**What to do**. Every line of the data below that holds the string "archaeal" needs to be reported.

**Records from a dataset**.
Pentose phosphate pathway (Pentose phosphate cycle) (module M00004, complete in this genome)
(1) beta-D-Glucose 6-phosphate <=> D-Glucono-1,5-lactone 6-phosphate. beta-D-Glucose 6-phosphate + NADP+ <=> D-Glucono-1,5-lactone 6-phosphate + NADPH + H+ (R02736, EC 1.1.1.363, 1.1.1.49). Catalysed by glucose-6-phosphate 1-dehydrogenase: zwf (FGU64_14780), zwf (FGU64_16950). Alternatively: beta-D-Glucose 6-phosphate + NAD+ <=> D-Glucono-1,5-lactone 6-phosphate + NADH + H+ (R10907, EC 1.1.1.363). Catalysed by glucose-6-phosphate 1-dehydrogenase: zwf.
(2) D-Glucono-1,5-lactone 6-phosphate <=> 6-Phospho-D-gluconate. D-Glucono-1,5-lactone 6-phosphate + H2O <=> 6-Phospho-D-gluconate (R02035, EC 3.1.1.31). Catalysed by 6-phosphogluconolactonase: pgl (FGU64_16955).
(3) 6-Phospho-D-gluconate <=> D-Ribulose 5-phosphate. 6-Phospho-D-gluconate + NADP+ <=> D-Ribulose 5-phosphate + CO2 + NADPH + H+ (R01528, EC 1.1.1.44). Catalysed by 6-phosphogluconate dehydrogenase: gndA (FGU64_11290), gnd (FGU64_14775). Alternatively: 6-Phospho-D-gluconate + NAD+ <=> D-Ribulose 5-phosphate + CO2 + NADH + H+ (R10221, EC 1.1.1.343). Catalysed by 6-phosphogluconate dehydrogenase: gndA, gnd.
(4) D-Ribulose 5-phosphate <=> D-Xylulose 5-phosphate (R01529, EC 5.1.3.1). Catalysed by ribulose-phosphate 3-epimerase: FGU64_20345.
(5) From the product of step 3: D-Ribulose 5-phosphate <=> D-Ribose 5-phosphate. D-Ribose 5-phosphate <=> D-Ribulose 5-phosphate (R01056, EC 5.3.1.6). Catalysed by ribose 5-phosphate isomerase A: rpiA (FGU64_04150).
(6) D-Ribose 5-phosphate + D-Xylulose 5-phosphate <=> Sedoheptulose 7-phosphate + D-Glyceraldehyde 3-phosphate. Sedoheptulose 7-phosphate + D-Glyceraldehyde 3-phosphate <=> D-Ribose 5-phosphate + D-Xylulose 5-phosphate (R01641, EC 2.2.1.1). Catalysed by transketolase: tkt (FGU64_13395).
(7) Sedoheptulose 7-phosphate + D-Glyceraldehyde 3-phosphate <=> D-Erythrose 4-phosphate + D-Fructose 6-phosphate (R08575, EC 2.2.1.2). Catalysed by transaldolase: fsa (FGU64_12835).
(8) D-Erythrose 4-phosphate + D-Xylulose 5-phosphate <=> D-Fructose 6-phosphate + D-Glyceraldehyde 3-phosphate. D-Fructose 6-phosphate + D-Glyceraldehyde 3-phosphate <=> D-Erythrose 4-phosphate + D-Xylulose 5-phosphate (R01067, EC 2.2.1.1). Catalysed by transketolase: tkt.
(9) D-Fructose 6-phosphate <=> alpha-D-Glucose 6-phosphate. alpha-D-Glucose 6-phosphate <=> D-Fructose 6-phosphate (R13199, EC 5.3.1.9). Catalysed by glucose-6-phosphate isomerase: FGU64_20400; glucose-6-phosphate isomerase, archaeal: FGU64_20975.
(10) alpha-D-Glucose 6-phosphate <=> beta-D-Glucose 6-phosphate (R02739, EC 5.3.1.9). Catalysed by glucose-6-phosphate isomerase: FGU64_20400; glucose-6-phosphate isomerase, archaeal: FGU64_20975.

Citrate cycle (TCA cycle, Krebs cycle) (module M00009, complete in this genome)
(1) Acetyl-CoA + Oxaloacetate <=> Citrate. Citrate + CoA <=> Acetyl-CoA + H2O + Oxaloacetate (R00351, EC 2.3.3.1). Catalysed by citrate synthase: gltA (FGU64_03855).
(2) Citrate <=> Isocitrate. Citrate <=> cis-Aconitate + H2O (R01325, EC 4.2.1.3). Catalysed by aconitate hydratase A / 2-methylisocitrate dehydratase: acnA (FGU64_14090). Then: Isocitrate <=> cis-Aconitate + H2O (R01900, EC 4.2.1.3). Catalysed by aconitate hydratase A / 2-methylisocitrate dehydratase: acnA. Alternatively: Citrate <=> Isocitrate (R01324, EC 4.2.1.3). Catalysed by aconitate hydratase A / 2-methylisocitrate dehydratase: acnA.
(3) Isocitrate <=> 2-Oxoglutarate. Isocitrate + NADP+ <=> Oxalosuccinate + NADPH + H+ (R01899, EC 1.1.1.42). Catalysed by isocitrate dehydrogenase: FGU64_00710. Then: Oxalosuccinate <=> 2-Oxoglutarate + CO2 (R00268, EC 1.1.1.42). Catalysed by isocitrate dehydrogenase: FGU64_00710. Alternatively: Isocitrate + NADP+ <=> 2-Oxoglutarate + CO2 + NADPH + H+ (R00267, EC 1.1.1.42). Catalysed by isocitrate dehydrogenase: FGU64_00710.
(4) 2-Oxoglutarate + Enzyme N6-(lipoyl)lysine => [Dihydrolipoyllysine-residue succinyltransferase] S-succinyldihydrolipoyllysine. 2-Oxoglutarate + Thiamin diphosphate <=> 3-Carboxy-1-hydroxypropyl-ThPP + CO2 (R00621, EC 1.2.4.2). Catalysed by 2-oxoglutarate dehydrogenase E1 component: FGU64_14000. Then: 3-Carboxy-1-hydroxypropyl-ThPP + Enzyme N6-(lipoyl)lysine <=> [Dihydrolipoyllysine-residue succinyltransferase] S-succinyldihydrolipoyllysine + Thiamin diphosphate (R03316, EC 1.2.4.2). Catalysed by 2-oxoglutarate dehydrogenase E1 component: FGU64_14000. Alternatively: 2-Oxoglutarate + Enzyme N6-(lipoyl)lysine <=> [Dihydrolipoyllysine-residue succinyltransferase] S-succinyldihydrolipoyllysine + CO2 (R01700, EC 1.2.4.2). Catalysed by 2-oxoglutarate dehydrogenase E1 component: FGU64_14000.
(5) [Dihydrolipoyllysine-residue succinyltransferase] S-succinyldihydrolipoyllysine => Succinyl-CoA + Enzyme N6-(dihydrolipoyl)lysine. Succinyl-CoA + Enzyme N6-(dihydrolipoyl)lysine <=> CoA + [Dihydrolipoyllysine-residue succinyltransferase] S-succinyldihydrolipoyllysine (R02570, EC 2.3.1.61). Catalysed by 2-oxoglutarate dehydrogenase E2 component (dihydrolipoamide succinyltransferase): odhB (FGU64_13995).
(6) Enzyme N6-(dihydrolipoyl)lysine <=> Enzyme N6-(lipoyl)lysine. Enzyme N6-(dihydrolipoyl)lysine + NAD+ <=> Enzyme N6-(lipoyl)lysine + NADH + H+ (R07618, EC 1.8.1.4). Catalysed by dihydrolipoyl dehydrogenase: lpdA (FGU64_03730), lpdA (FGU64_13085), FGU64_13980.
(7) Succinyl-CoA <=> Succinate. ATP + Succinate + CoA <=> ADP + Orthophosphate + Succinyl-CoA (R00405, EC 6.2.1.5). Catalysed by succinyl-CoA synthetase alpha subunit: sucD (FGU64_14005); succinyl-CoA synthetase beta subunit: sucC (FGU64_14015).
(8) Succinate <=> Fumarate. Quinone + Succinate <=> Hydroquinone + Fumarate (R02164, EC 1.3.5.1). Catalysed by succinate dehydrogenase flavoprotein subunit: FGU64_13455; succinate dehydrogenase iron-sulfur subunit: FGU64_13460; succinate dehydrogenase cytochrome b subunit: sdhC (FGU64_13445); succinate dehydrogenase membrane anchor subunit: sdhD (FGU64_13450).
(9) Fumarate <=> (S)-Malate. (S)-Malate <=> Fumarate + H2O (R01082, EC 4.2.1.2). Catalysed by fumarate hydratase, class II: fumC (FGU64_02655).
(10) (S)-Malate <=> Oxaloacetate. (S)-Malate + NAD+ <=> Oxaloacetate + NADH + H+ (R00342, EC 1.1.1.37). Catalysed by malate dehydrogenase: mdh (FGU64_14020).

**Your response**.
(9) D-Fructose 6-phosphate <=> alpha-D-Glucose 6-phosphate. alpha-D-Glucose 6-phosphate <=> D-Fructose 6-phosphate (R13199, EC 5.3.1.9). Catalysed by glucose-6-phosphate isomerase: FGU64_20400; glucose-6-phosphate isomerase, archaeal: FGU64_20975.
(10) alpha-D-Glucose 6-phosphate <=> beta-D-Glucose 6-phosphate (R02739, EC 5.3.1.9). Catalysed by glucose-6-phosphate isomerase: FGU64_20400; glucose-6-phosphate isomerase, archaeal: FGU64_20975.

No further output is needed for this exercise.